Erica a passé de fin juillet à début août au Bhoutan, un comté reculé de l'Himalaya qui ne compte aucun neurologue en exercice, dans le cadre du projet sur l'épilepsie du Bhoutan. Le projet, soutenu par Grands Défis Canada et financé par le gouvernement du Canada, est une initiative qui teste un appareil d'électroencéphalographie (EEG) mobile sur smartphone pour le diagnostic de l'épilepsie. L’appareil a le potentiel d’être une solution élégante à un problème complexe : il est peu coûteux, portable, facile à utiliser et peut envoyer rapidement des données EEG à des experts à l’autre bout du monde. Au Bhoutan, Erica a collaboré avec une équipe dédiée comprenant le seul psychiatre du Bhoutan (qui était responsable de la plupart des cas d'épilepsie du comté), de talentueux coordinateurs de recherche locaux, des experts en logiciels du Danemark, un technicien EEG, un lycéen et le Dr. Mateen.

 

Les patients sont venus des provinces les plus éloignées du Bhoutan à l'hôpital national de référence Jigme Dorji Wangchuk à Thimphu, beaucoup voyageant plus d'une journée pour s'inscrire à l'étude. Les couloirs étant remplis de participants enthousiastes, le groupe a travaillé sans relâche pour répondre à la demande. Sur le terrain, Erica a pu jouer un rôle déterminant dans le projet, en réalisant le type d'EEG de référence que l'on obtiendrait dans un hôpital canadien. En deux semaines, l’équipe a recruté plus d’une centaine de patients, enregistré des dizaines d’heures d’ondes cérébrales et collecté plus d’un millier de pages de données cliniques.

 

Deux semaines après avoir pris un vol du Bhoutan à Boston, Erica a commencé son orientation à Queen's Medicine. Elle a partagé sa passion pour la santé mondiale avec ses pairs, suscitant l’intérêt, encourageant l’engagement sur les questions de santé mondiale et inspirant d’autres à s’impliquer. Erica a été élue agente de liaison en santé mondiale et communautaire et prévoit utiliser son rôle au sein du conseil étudiant en médecine de Queen's et auprès de la Fédération canadienne des étudiants en médecine pour défendre les besoins des populations mal desservies ici à Kingston et dans le monde entier. Elle espère faciliter l’engagement de ses camarades étudiants en médecine aux niveaux local et mondial.

 

Entre la préparation à la prosection et la pratique des compétences cliniques, Erica a continué à consacrer ses énergies à la recherche mondiale en neurologie. En plus de son travail continu sur le projet sur l'épilepsie au Bhoutan, elle contribue également à des projets sur les écoles de médecine dans les États fragiles et post-conflit. De plus, elle étudie les soins neuropsychiatriques des réfugiés syriens et irakiens en Jordanie, ainsi que l'accès et l'abordabilité de la technologie de neurodiagnostic. En novembre, Erica présentera ses recherches sur les facultés de médecine dans les États fragiles à la Conférence canadienne sur la santé mondiale à Ottawa.

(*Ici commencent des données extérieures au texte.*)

Column: 204_2015_1658_MOESM2_ESM.xlsx-Suppl_Table_2_-_Sheet_2-Unnamed_80
Caption: Supplementary material 2 (XLSX 6239 kb)
Genes (12): SESN3, DLG1, NKTR, NF2, DDR2, NIPBL, TLK1, RFX7, CDC27, PCM1, TFPI, PYGO1

Column: 204_2015_1658_MOESM2_ESM.xlsx-Suppl_Table_2_-_Sheet_2-Unnamed_81
Caption: Supplementary material 2 (XLSX 6239 kb)
Genes (13): EDN1, PTPN11, RFX7, FLT1, CDK6, RAB3B, GALNT5, MDFIC, MAP4K5, PRMT2, G3BP1, CLK4, ATRX

Column: 204_2015_1658_MOESM2_ESM.xlsx-Suppl_Table_2_-_Sheet_2-Unnamed_82
Caption: Supplementary material 2 (XLSX 6239 kb)
Genes (13): PPM1K, EDN1, TRIM59, TGFB2, PRKG1, CDC27, NIPBL, ZBED6, KAT6A, UHMK1, CCNK, TNFRSF10D, TLK1

Column: 204_2015_1658_MOESM2_ESM.xlsx-Suppl_Table_2_-_Sheet_2-Unnamed_83
Caption: Supplementary material 2 (XLSX 6239 kb)
Genes (13): PDGFA, MAP4K5, NPR3, RAB3B, ROCK2, PTAR1, ESCO1, FLT1, LAMA4, CCNK, PCBP2, RFX7, PCM1

Column: 204_2015_1658_MOESM2_ESM.xlsx-Suppl_Table_2_-_Sheet_2-Unnamed_84
Caption: Supplementary material 2 (XLSX 6239 kb)
Genes (10): ZNF669, PPM1K, FLT1, CCNE2, NF2, CDK6, EDN1, PRKG1, TLE4, CASK

Column: 204_2015_1658_MOESM2_ESM.xlsx-Suppl_Table_2_-_Sheet_2-Unnamed_85
Caption: Supplementary material 2 (XLSX 6239 kb)
Genes (10): CDK14, KIRREL1, RNGTT, PTAR1, NIPBL, TNFRSF10D, ESCO2, CCNK, ZFX, ATRX

Column: 204_2015_1658_MOESM2_ESM.xlsx-Suppl_Table_2_-_Sheet_2-Unnamed_86
Caption: Supplementary material 2 (XLSX 6239 kb)
Genes (9): TLK1, DLG1, ROCK2, DHX9, LAMA4, NPR3, DDR2, G3BP1, SETD2

Column: 204_2015_1658_MOESM2_ESM.xlsx-Suppl_Table_2_-_Sheet_2-Unnamed_87
Caption: Supplementary material 2 (XLSX 6239 kb)
Genes (10): MDFIC, ZBED6, PCBP2, ZNF669, MCM4, CCNE2, MAP4K5, TLR4, NF2, EPB41L5

Column: 204_2015_1658_MOESM2_ESM.xlsx-Suppl_Table_2_-_Sheet_2-Unnamed_88
Caption: Supplementary material 2 (XLSX 6239 kb)
Genes (9): MCM4, PSME4, ZNF480, TLR4, CDC27, ATRX, CLK4, PRKG1, KIRREL1

Column: 204_2015_1658_MOESM2_ESM.xlsx-Suppl_Table_2_-_Sheet_2-Unnamed_89
Caption: Supplementary material 2 (XLSX 6239 kb)
Genes (10): ROCK2, NIPBL, TLK1, PSME4, TNKS2, CDK14, RFX7, SCYL2, SETD2, SMARCA2

Column: 204_2015_1658_MOESM2_ESM.xlsx-Suppl_Table_2_-_Sheet_2-Unnamed_90
Caption: Supplementary material 2 (XLSX 6239 kb)
Genes (10): EHMT1, TLR4, IQGAP1, MAP4K5, EDN1, CCNE2, SMARCA2, TOB2, ROCK2, RAB3B

Column: 204_2015_1658_MOESM2_ESM.xlsx-Suppl_Table_2_-_Sheet_2-Unnamed_91
Caption: Supplementary material 2 (XLSX 6239 kb)
Genes (10): PPM1K, PRKG1, SCYL2, ZNF480, CCNE2, PTPRA, MED13, RNGTT, IQGAP1, CCNK

Column: 204_2015_1658_MOESM2_ESM.xlsx-Suppl_Table_2_-_Sheet_2-Unnamed_92
Caption: Supplementary material 2 (XLSX 6239 kb)
Genes (9): CDK14, PTPRA, PTAR1, BDP1, TNKS2, NPR3, MET, DHX9, ZNF480

Column: 204_2015_1658_MOESM2_ESM.xlsx-Suppl_Table_2_-_Sheet_2-Unnamed_93
Caption: Supplementary material 2 (XLSX 6239 kb)
Genes (8): MET, DDX17, ROCK2, MCM4, ZNF669, CAB39, TNKS2, EHMT1

Column: 204_2015_1658_MOESM2_ESM.xlsx-Suppl_Table_2_-_Sheet_2-Unnamed_94
Caption: Supplementary material 2 (XLSX 6239 kb)
Genes (8): PSME4, AGFG1, MED13, KIRREL1, CCNE2, SFPQ, ELL2, RBM26

Column: 204_2015_1658_MOESM2_ESM.xlsx-Suppl_Table_2_-_Sheet_2-Unnamed_95
Caption: Supplementary material 2 (XLSX 6239 kb)
Genes (8): EHMT1, H1-3, CBL, SETD2, DDX17, SMARCA2, DHX9, BDP1

Column: 204_2015_1658_MOESM2_ESM.xlsx-Suppl_Table_2_-_Sheet_2-Unnamed_96
Caption: Supplementary material 2 (XLSX 6239 kb)
Genes (8): ELL2, CSNK2A1, ITGA1, EPB41L5, IQGAP1, MCM4, CAB39, MED13

Column: 204_2015_1658_MOESM2_ESM.xlsx-Suppl_Table_2_-_Sheet_2-Unnamed_97
Caption: Supplementary material 2 (XLSX 6239 kb)
Genes (8): FN1, ARFIP1, TLR4, PSME4, SFPQ, MYOCD, BDP1, PTPRA

Column: 204_2015_1658_MOESM2_ESM.xlsx-Suppl_Table_2_-_Sheet_2-Unnamed_98
Caption: Supplementary material 2 (XLSX 6239 kb)
Genes (8): CBL, MET, SCYL2, CAB39, SMARCA2, KLF12, COL8A1, MAP3K1

Column: 204_2015_1658_MOESM2_ESM.xlsx-Suppl_Table_2_-_Sheet_2-Unnamed_99
Caption: Supplementary material 2 (XLSX 6239 kb)
Genes (9): AGFG1, DDX17, IQGAP1, NFAT5, CSNK2A1, ITGA1, TOB2, SFPQ, ZXDC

Le parcours d'Erica cet été n'est que le début d'une excellente carrière en médecine et en santé mondiale. Ses efforts sont multipliés par l’enthousiasme qu’elle a catalysé chez ses camarades de classe. Lorsque vous parlez à Erica, vous avez le sentiment que chacun de nous peut faire une différence et que tous ensemble, nous pouvons peut-être changer le monde.